Upperville Falls

New York, New York may be one helluvah town because the Bronx is up and the Battery is down. But Smyrna too is one helluvah town, in its own way. Its eponymous village is down and Upperville is, as the name indicates, up, by about a hundred feet. Although, it does seem much higher because it is a steady grade. Upperville is the area around the intersection of Quaker Hill Road with State Route 80. The village and Upperville are both on Pleasant Brook.
Upperville is in the center of the Town of Smyrna and is labeled Smyrna Centre on the 1875 map. The 1855 map does not name it and the 1863 map calls it Upperville. Child’s 1869 Directory calls it Upperville (page 132). This little hamlet’s original name was Ladds Hollow, named for Elias Ladd, an early owner of the Towsley mill, according to Frederick Burdette Sprague in his unpublished 1963 manuscript, “Some History of Smyrna” (page 104).
As is often the case in Chenango County, what today seems unremarkable was once a thriving hotbed of commerce and industry.
Behold the beautiful Upperville Falls in the photo. Telling me about them is their proud owner, Lee Schwarting. Lee is pointing toward the north side of the stream, where a water wheel was once located. Parts of stone foundations of buildings still remain there. Those long thin strips of rusty iron he is holding are barrel hoops. A distillery is reputed to have operated here and hoops galore remain as a hangover. According to a postcard from the early 1900s, a wood flume crossed over the top of the falls.

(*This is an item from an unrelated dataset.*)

Caption: Schematic representation of sequential molecular mechanisms involved in FLX-induced cholestasis. FLX induces phosphorylation of HSP27 through activation of PKC/P38 (1). Activated p-HSP27 plays a central role in cholestasis; it inhibits ROCK and consequently MYPT1 phosphorylation leading to BC dilatation and cholestasis (2) and activates PI3K/AKT leading to BC dilation and cholestasis through MYPT1 dephosphorylation (3). In parallel to cholestatic insult, activated p-HSP27 could lead to cell resistance and survival through PI3K/AKT pathway activation preventing caspases induction and ROS generation (4). ROCK, Rho-kinase; MLC2, myosin light chain 2; MYPT1, myosin phosphatase target subunit 1; BC, bile canaliculi; ZO-1, zona occludens-1 protein; PKC, protein kinase C; P38, p38 mitogen-activated protein kinase; PI3K, phosphoinositide 3-kinase; AKT, protein kinase B; HSP27, heat shock protein 27; PKD, protein kinase D; ROS, reactive oxygen species; MAPKAPK, mitogen-activated protein kinase-activated protein kinase.
Paper: Penicillinase-resistant antibiotics induce non-immune-mediated cholestasis through HSP27 activation associated with PKC/P38 and PI3K/AKT signaling pathways. Audrey Burban, et al. Sci Rep. 2017;7:1815. PMC5431934, F9
Pathway figure: Sequential molecular mechanisms involved in FLX-induced cholestasis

Whiskey once made Chenango County famous. In his 1813 “Gazetteer of the State of New York,” Horatio Gates Spafford accused Chenango County of having a “multitude of small distilleries” and he railed against folks who kept a jug of booze “constantly at hand” (page 10). Sprague says that there were 13 distilleries in the Town of Smyrna around 1839 (page 255). Perhaps these early settlers knew what industry this county is best suited for. Hooch fetches a better price than unprocessed farm crops.
Some of the industries at Upperville were: a wagon shop, a saw mill, a grist/flour mill, a cooperage/shingle mill, and a chair factory. What today is State Route 80 was in 1805 the Ithaca-Albany Turnpike. The cooperage made both dry and wet barrels. This information is from Sprague, page 104.
The basic book on the history of Smyrna was published by George A. Munson in 1905, “Early Years in Smyrna and Our First Old Home Week.” Only a page and a half are devoted to Upperville, 132-133. Munson mentions an axe factory, a grist mill, a hotel, a flax mill, and “other minor business concerns.” The “Friends’ Society” (Quaker) church and a schoolhouse are briefly described. Munson is very stingy with dates, probably because the town records were destroyed by a devastating fire on June 16, 1900, when a sizable chunk of the village burned down.
The Quaker meeting house was built in 1896-97. Details are provided by Patricia F. Scott in The Evening Sun on July 16 and 23, 2004, page 11 for both articles. Lee showed me a small, garage sized, wooden building on the southwest corner. He heard that this could have been the original Quaker church.
The Upperville Post Office operated from June 21, 1898 to October 30, 1915, according to “New York Postal History: the Post Offices and First Postmasters from 1775 to 1980,” by John L. Kay and Chester M. Smith, published in 1982 by the American Philatelic Society, page 70.
The history of Upperville is much more involved than I can get into here. It really deserves to be written as a book. Actually, the entire stretch along Pleasant Brook, the Village of Smyrna, Upperville, and the hamlet of Bonney, formed a socio-economic unit, which interacted with places near and distant. Bonney is about 200 feet higher than Upperville, a Super-Upperville as it were. In fact, they form a chain of almost equidistant settlements. Smyrna is about two and a half miles from Upperville, which is about three and a half from Bonney, which is about three miles from Otselic, which connects with another chain along State Route 26. Drive through these bucolic places today and you would never guess how vibrant and dynamic they must have been a century or two ago.